El señor de Kercadiou, de lo más emperifollado para armonizar con el entorno, se levantó sobresaltado al ver irrumpir a Bénoit, quien estaba casi tan alicaído como su amo desde que había llegado a Meudon.

—¿Qué sucede? ¿Eh? —sus ojos miopes descubrieron al fin al visitante—. ¡André! —dijo con tono entre sorprendido y severo. Y su cara, de suyo enrojecida, se puso más colorada aún.

Bénoit, de espaldas a su amo, le hacía muecas y guiños a André-Louis para que no se desanimara ante la aparente hostilidad de su padrino. Cuando terminó sus gesticulaciones, el inteligente criado se retiró discretamente.

—¿Qué vienes a buscar aquí? —refunfuñó el señor de Kercadiou.

—Como dijo Bénoit, sólo vengo a besar vuestra mano, padrino —sumiso, André-Louis, inclinó la cabeza.

—Te las has ingeniado para pasar dos años sin besarla.

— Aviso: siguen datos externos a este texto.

MNXR193100: decanoyl-[acyl-carrier protein] acetylenase

Reaction: a dec-9-ynoyl-[acyl-carrier protein] + 4 an oxidized ferredoxin [iron-sulfur] cluster + 4 H2O = 4 a reduced ferredoxin [iron-sulfur] cluster + 4 H(+) + O-(S-decanoylpantetheine-4'-phosphoryl)-L-serine residue + 2 O2
Mass and charge balanced.
Compounds:
- a dec-9-ynoyl-[acyl-carrier protein] (MNXM1133936; metacycM:9-Decynoyl-ACPs), C24H39N3O9PS*2, charge -1, SMILES [*]N[C@@H](COP(=O)([O-])OCC(C)(C)[C@@H](O)C(=O)NCCC(=O)NCCSC(=O)CCCCCCCC#C)C([*])=O
- an oxidized ferredoxin [iron-sulfur] cluster (MNXM178; metacycM:Oxidized-ferredoxins), Fe2S2*8, charge 2, SMILES [*][*][Fe+3]1([*][*])[S-2][Fe+3]([*][*])([*][*])[S-2]1
- H2O (WATER; mnx:WATER), H2O, charge 0, SMILES [H]O[H]
- a reduced ferredoxin [iron-sulfur] cluster (MNXM169; metacycM:Reduced-ferredoxins), Fe2S2*8, charge 1, SMILES [*][*][Fe+2]1([*][*])[S-2][Fe+3]([*][*])([*][*])[S-2]1
- H(+) (MNXM1; mnx:PROTON), H, charge 1, SMILES [H+]
- O-(S-decanoylpantetheine-4'-phosphoryl)-L-serine residue (MNXM728617; chebi:78468), C24H43N3O9PS*2, charge -1, SMILES [*]N[C@@H](COP(=O)([O-])OCC(C)(C)[C@@H](O)C(=O)NCCC(=O)NCCSC(=O)CCCCCCCCC)C([*])=O
- O2 (MNXM735438; chebi:15379), O2, charge 0, SMILES O=O
EC numbers: 1.14.19.78 (decanoyl-[acyl-carrier protein] acetylenase)

The same reaction in each source database:
- MetaCyc RXN-21398: a decanoyl-[acp] + 4 a reduced ferredoxin [iron-sulfur] cluster + 2 dioxygen + 4 H+ => a dec-9-ynoyl-[acyl-carrier protein] + 4 an oxidized ferredoxin [iron-sulfur] cluster + 4 H2O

—Señor, no me reprochéis ahora mi infortunio.

El señor de Kercadiou estaba muy envarado. Echaba hacia atrás la cabeza y su clara mirada se mostraba adusta.

—¿Ya olvidaste que me ofendiste escapando de un modo tan desconsiderado y sin darnos la menor noticia de si estabas vivo o muerto?

—Al principio era muy peligroso descubrir mi paradero. Luego, durante un tiempo, padecí necesidad, estaba casi en la miseria, pero, después de lo que había hecho y de la opinión que debíais tener de mí, mi orgullo me impedía apelar a vuestra ayuda. Después…

—¿En la miseria? —le interrumpió el señor de Kercadiou.

Por un momento, sus labios temblaron. Después recobró su presencia de ánimo y frunció las cejas mientras observaba el esplendor del vestido de André-Louis, las hebillas y los tacones rojos de su calzado, la espada con puño de plata incrustado de perlas, y el cabello —que él siempre había visto despeinado— ahora cuidadosamente cortado y peinado.

—Pues ahora no pareces estar en la miseria —dijo mofándose de él.

—No lo estoy. He prosperado bastante desde entonces acá. En eso me distingo del hijo pródigo que vuelve sólo para pedir ayuda. Yo he vuelto únicamente porque os amo, y para decíroslo. He venido a veros en cuanto supe de vuestra presencia aquí. ¡Querido padrino! —exclamó avanzando con la mano tendida.

Pero el señor de Kercadiou permaneció inflexible, encastillado en su rencor, en su fría dignidad.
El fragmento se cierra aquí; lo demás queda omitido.